El presidente Donald Trump ofreció este viernes por la noche una cena en el recién pavimentado Jardín de las Rosas de la Casa Blanca para alrededor de un centenar de congresistas y senadores republicanos, en agradecimiento por su apoyo a su agenda legislativa.
Sin embargo, los cubanoamericanos Mario Díaz-Balart, María Elvira Salazar y Carlos Giménez no parecen haber asistido, ya que, a diferencia de otros participantes, no publicaron imágenes del evento en sus redes sociales.
Sí asistió la congresista Anna Paulina Luna (de Florida), quien compartió una foto con el vicepresidente J.D. Vance, bromeando con que es "la prueba de que la Fuerza Aérea y el Cuerpo de Marines se llevan bien".
Trump bautizó el encuentro como el inicio del llamado “Club del Jardín de las Rosas”, un espacio que, según él, será reservado para senadores, congresistas y figuras de Washington “capaces de traer paz y éxito al país”.
El mandatario señaló que su idea era estrenar el lugar la noche anterior con ejecutivos tecnológicos como Bill Gates, Tim Cook y Mark Zuckerberg, pero la lluvia obligó a trasladar esa cita al interior.
Entre los asistentes destacados estuvieron el presidente de la Cámara de Representantes, Mike Johnson, quien compartió fotografías del encuentro en la red social X, y el vicepresidente J.D. Vance, que cenó junto a los senadores Marsha Blackburn y Markwayne Mullin, y al congresista Richard Hudson.

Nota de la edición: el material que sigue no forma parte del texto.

98. acetaldehyde condensation (r_0095), EC 4.1.1.-, 4.1.1.1, 4.1.1.43, 4.1.1.74
   2 acetaldehyde → (R)-acetoin  (cytoplasm)
   Genes: A0A1G4MB06_LACFM or A0A1G4MFR8_LACFM or A0A1G4MFR8_LACFM

99. pyruvate decarboxylase (acetoin-forming) (r_0960), EC 4.1.1.-, 4.1.1.1, 4.1.1.43, 4.1.1.74
   acetaldehyde + H+ + pyruvate → (R)-acetoin + carbon dioxide  (cytoplasm)
   Genes: A0A1G4MB06_LACFM or A0A1G4MFR8_LACFM or A0A1G4MFR8_LACFM

100. alcohol dehydrogenase, (acetaldehyde to ethanol) (r_2115), EC 1.1.1.1
   acetaldehyde + H+ + NADH → ethanol + NAD  (cytoplasm)
   Genes: A0A1G4MF63_LACFM or A0A1G4MBD6_LACFM or A0A1G4MBD6_LACFM or A0A1G4MBM3_LACFM

101. alcohol dehydrogenase (ethanol to acetaldehyde) (r_0163), EC 1.1.1.1
   ethanol + NAD → acetaldehyde + H+ + NADH  (cytoplasm)
   Genes: A0A1G4MF63_LACFM or A0A1G4MBD6_LACFM or A0A1G4MBD6_LACFM or A0A1G4MBM3_LACFM

102. glycine hydroxymethyltransferase (arm) (arm_r_0502)
   L-serine + THF → pmet_r_0502  (cytoplasm)
   Genes: A0A1G4MFD8_LACFM or A0A1G4M8D1_LACFM

103. glycine hydroxymethyltransferase (No1) (r_0502No1)
   pmet_r_0502 + 1.8519e-05 prot_A0A1G4MFD8 → 5,10-methylenetetrahydrofolate + H2O + L-glycine  (cytoplasm)
   Genes: A0A1G4MFD8_LACFM

104. glycine hydroxymethyltransferase (No2) (r_0502No2)
   pmet_r_0502 + 1.8519e-05 prot_A0A1G4M8D1 → 5,10-methylenetetrahydrofolate + H2O + L-glycine  (cytoplasm)
   Genes: A0A1G4M8D1_LACFM

105. glycine hydroxymethyltransferase (reversible) (No2) (r_0502_REVNo2)
   1.7581e-05 prot_A0A1G4M8D1 + pmet_r_0502_REV → L-serine + THF  (cytoplasm)
   Genes: A0A1G4M8D1_LACFM

106. phenylalanine transaminase (reversible) (r_2117_REV), EC 2.6.1.57, 2.6.1.7
   keto-phenylpyruvate + L-alanine → L-phenylalanine + pyruvate  (cytoplasm)
   Genes: A0A1G4MJI1_LACFM or A0A1G4MI54_LACFM

107. aldehyde dehydrogenase (isoamyl alcohol, NAD) (arm) (arm_r_0179)
   3-methylbutanal + H+ + NADH → pmet_r_0179  (cytoplasm)
   Genes: A0A1G4M7H2_LACFM or A0A1G4MF63_LACFM or A0A1G4MBD6_LACFM or A0A1G4MBD6_LACFM or A0A1G4MBM3_LACFM

108. aldehyde dehydrogenase (isoamyl alcohol, NAD) (No1) (r_0179No1)
   8.0515e-06 prot_A0A1G4M7H2 + pmet_r_0179 → isoamylol + NAD  (cytoplasm)
   Genes: A0A1G4M7H2_LACFM

109. aldehyde dehydrogenase (isoamyl alcohol, NAD) (No2) (r_0179No2)
   8.0515e-06 prot_A0A1G4MF63 + pmet_r_0179 → isoamylol + NAD  (cytoplasm)
   Genes: A0A1G4MF63_LACFM

110. aldehyde dehydrogenase (isoamyl alcohol, NAD) (No3) (r_0179No3)
   8.0515e-06 prot_A0A1G4MBD6 + pmet_r_0179 → isoamylol + NAD  (cytoplasm)
   Genes: A0A1G4MBD6_LACFM

111. aldehyde dehydrogenase (isoamyl alcohol, NAD) (No4) (r_0179No4)
   8.0515e-06 prot_A0A1G4MBM3 + pmet_r_0179 → isoamylol + NAD  (cytoplasm)
   Genes: A0A1G4MBD6_LACFM

112. leucine transaminase (reversible) (No1) (r_0699_REVNo1)
   4-methyl-2-oxopentanoate + L-glutamate + 2.584e-07 prot_A0A1G4M691 → 2-oxoglutarate + L-leucine  (cytoplasm)
   Genes: A0A1G4M691_LACFM

113. ornithine transaminase (No1) (r_0819No1)
   2-oxoglutarate + ornithine + 6.4599e-05 prot_A0A1G4M752 → L-glutamate + L-glutamic 5-semialdehyde  (cytoplasm)
   Genes: A0A1G4M752_LACFM

114. valine transaminase (reversible) (No1) (r_1087_REVNo1)
   3-methyl-2-oxobutanoate + L-glutamate + 2.584e-07 prot_A0A1G4M691 → 2-oxoglutarate + L-valine  (cytoplasm)
   Genes: A0A1G4M691_LACFM

115. valine transaminase (No1) (r_1087No1)
   2-oxoglutarate + L-valine + 2.2474e-07 prot_A0A1G4M691 → 3-methyl-2-oxobutanoate + L-glutamate  (cytoplasm)
   Genes: A0A1G4M691_LACFM

116. 3-methyl-2-oxobutanoate decarboxylase (r_0062), EC 4.1.1.-, 4.1.1.1, 4.1.1.43, 4.1.1.74
   3-methyl-2-oxobutanoate + H+ → carbon dioxide + isobutyraldehyde  (cytoplasm)
   Genes: A0A1G4MB06_LACFM or A0A1G4MFR8_LACFM or A0A1G4MFR8_LACFM

117. aldehyde dehydrogenase (isobutyl alcohol, NADP) (r_0184), EC 1.1.1.2
   H+ + isobutyraldehyde + NADPH → isobutanol + NADP(+)  (cytoplasm)
   Genes: A0A1G4MB31_LACFM or A0A1G4MCX3_LACFM or A0A1G4M7E2_LACFM

118. aldehyde dehydrogenase (isobutyl alcohol, NAD) (arm) (arm_r_0182)
   H+ + isobutyraldehyde + NADH → pmet_r_0182  (cytoplasm)
   Genes: A0A1G4M7H2_LACFM or A0A1G4MF63_LACFM or A0A1G4MBD6_LACFM or A0A1G4MBD6_LACFM or A0A1G4MBM3_LACFM

119. aldehyde dehydrogenase (isobutyl alcohol, NAD) (No1) (r_0182No1)
   8.0515e-06 prot_A0A1G4M7H2 + pmet_r_0182 → isobutanol + NAD  (cytoplasm)
   Genes: A0A1G4M7H2_LACFM

120. aldehyde dehydrogenase (isobutyl alcohol, NAD) (No2) (r_0182No2)
   8.0515e-06 prot_A0A1G4MF63 + pmet_r_0182 → isobutanol + NAD  (cytoplasm)
   Genes: A0A1G4MF63_LACFM

121. aldehyde dehydrogenase (isobutyl alcohol, NAD) (No3) (r_0182No3)
   8.0515e-06 prot_A0A1G4MBD6 + pmet_r_0182 → isobutanol + NAD  (cytoplasm)
   Genes: A0A1G4MBD6_LACFM

122. aldehyde dehydrogenase (isobutyl alcohol, NAD) (No4) (r_0182No4)
   8.0515e-06 prot_A0A1G4MBM3 + pmet_r_0182 → isobutanol + NAD  (cytoplasm)
   Genes: A0A1G4MBD6_LACFM

123. isocitrate dehydrogenase (NADP) (No2) (r_0659No2)
   pmet_r_0659 + 4.7646e-06 prot_A0A1G4MDN4 → 2-oxoglutarate + carbon dioxide + NADPH  (cytoplasm)
   Genes: A0A1G4MDN4_LACFM

124. aldehyde dehydrogenase (2-methylbutanol, NAD) (arm) (arm_r_0166)
   2-methylbutanal + H+ + NADH → pmet_r_0166  (cytoplasm)
   Genes: A0A1G4M7H2_LACFM or A0A1G4MF63_LACFM or A0A1G4MBD6_LACFM or A0A1G4MBD6_LACFM or A0A1G4MBM3_LACFM

125. aldehyde dehydrogenase (2-methylbutanol, NAD) (No1) (r_0166No1)
   pmet_r_0166 + 8.0515e-06 prot_A0A1G4M7H2 → 2-methylbutanol + NAD  (cytoplasm)
   Genes: A0A1G4M7H2_LACFM

126. aldehyde dehydrogenase (2-methylbutanol, NAD) (No2) (r_0166No2)
   pmet_r_0166 + 8.0515e-06 prot_A0A1G4MF63 → 2-methylbutanol + NAD  (cytoplasm)
   Genes: A0A1G4MF63_LACFM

La ausencia de publicaciones de los congresistas cubanoamericanos contrasta con la actividad en redes de otros invitados, lo que alimenta la versión de que no fueron convocados a la cita.
El nuevo “club” refleja el estilo de Mar-a-Lago, la residencia de Trump en Palm Beach, con mesas, sillas y sombrillas instaladas sobre el césped ahora pavimentado del Jardín de las Rosas.
El menú de la velada incluyó ensalada Rose Garden, filete New York Strip, pollo asado o pasta primavera, y como cierre, pastel relleno de fudge.